Hésitant, je me laisse conduire à une table ronde nappée de blanc près de la fenêtre. La carte est assez attirante, avec une version française par surcroît. À peine assis, je fais face à une planche soutenant quatre petits bols: minuscules olives noires, salade de thon, uvas (oeufs de poisson) et pois chiches, suivie d'une corbeille de pains aussi variés que succulents. C'est l'entrée, qu'on le veuille ou non.
Parmi les plats, une morue à la crème me fait de l'oeil, que je commande sans doute à tort. Derrière moi, la salle se remplit: pas un seul touriste, mais trois ou quatre couples, deux petites familles et un groupe d'une douzaine de personnes clairement en mode «party»... et tout le monde commande la même chose — qui n'est même pas au menu. «Le spécial du jour, m'explique le gnôme, un plat régional typique.» Cela consiste en une desserte à roulette portant une gigantesque marmite remplie à plat bord d'un odorant riz aux fruits de mer, accompagnée... d'un porcelet rôti à la broche.
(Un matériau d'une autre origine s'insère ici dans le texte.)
Phenylalanine, tyrosine and tryptophan biosynthesis in Bacteroides thetaiotaomicron
Subsystem of Bacteroides thetaiotaomicron VPI-5482 (ModelSEED/ProjectNotebooks), a genome-scale metabolic model of Bacteroides thetaiotaomicron. It holds 3 reactions and 4 genes.
The model file names no subsystems; reactions are grouped by the subsystem or pathway that their identifiers have in BiGG, VMH, KEGG or MetaCyc.

reaction | equation | compartment | EC | gene rule | PMID
ANS2_c0: anthranilate synthase 2 | Chorismate + NH3 <-> Pyruvate + H2O + H+ + Anthranilate | cytosol | 4.1.3.27 | BT_0531 and BT_0532 | -
AROH_c0: L-Arogenate hydro-lyase | L-Arogenate <-> L-Phenylalanine + H2O + CO2 | cytosol | 4.2.1.51, 4.2.1.91 | BT_3936 | -
PRAI_c0: phosphoribosylanthranilate isomerase | N-5-phosphoribosyl-anthranilate <-> 1-(2-carboxyphenylamino)-1-deoxyribulose 5-phosphate | cytosol | 5.3.1.24 | BT_0528 | -

Genes: BT_0531, BT_0532, BT_3936, BT_0528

Peu banal comme assemblage, mais tout le monde se régale visiblement. Si j'avions su. La prochaine fois...
Pas que j'aie à me plaindre. Non seulement la morue est onctueuse et pleine de saveur, mais la terrine contient de quoi nourrir une petite armée. À ma grande surprise, je me ressers deux fois, enfournant par-dessus une salade croquante à l'oignon cru et deux ou trois verres d'un vinho verde que le garçon me verse en cascade d'un mètre de haut, pour prouver que ses fines bulles ne sont pas du chiqué.
Un bon dessert de meringue au citron est suivi d'un de ces cafés à la fois lourds et fins dont les Portugais ont le secret... et surtout d'un couronnement merveilleusement étonnant: le gnôme me sort un ballon d'aguardiente de vin de porto de 30 ans d'âge, à côté duquel il place une coupelle de marrons grillés sur charbon de bois! Après un instant d'hésitation, j'en pèle un que je croque accompagné d'une lampée de conhac... et c'est l'extase totale! Le tout pour moins de 40 euros.
Je rentre à bord sur un petit nuage, retrouver Azur... qui merci au ciel se porte toujours bien.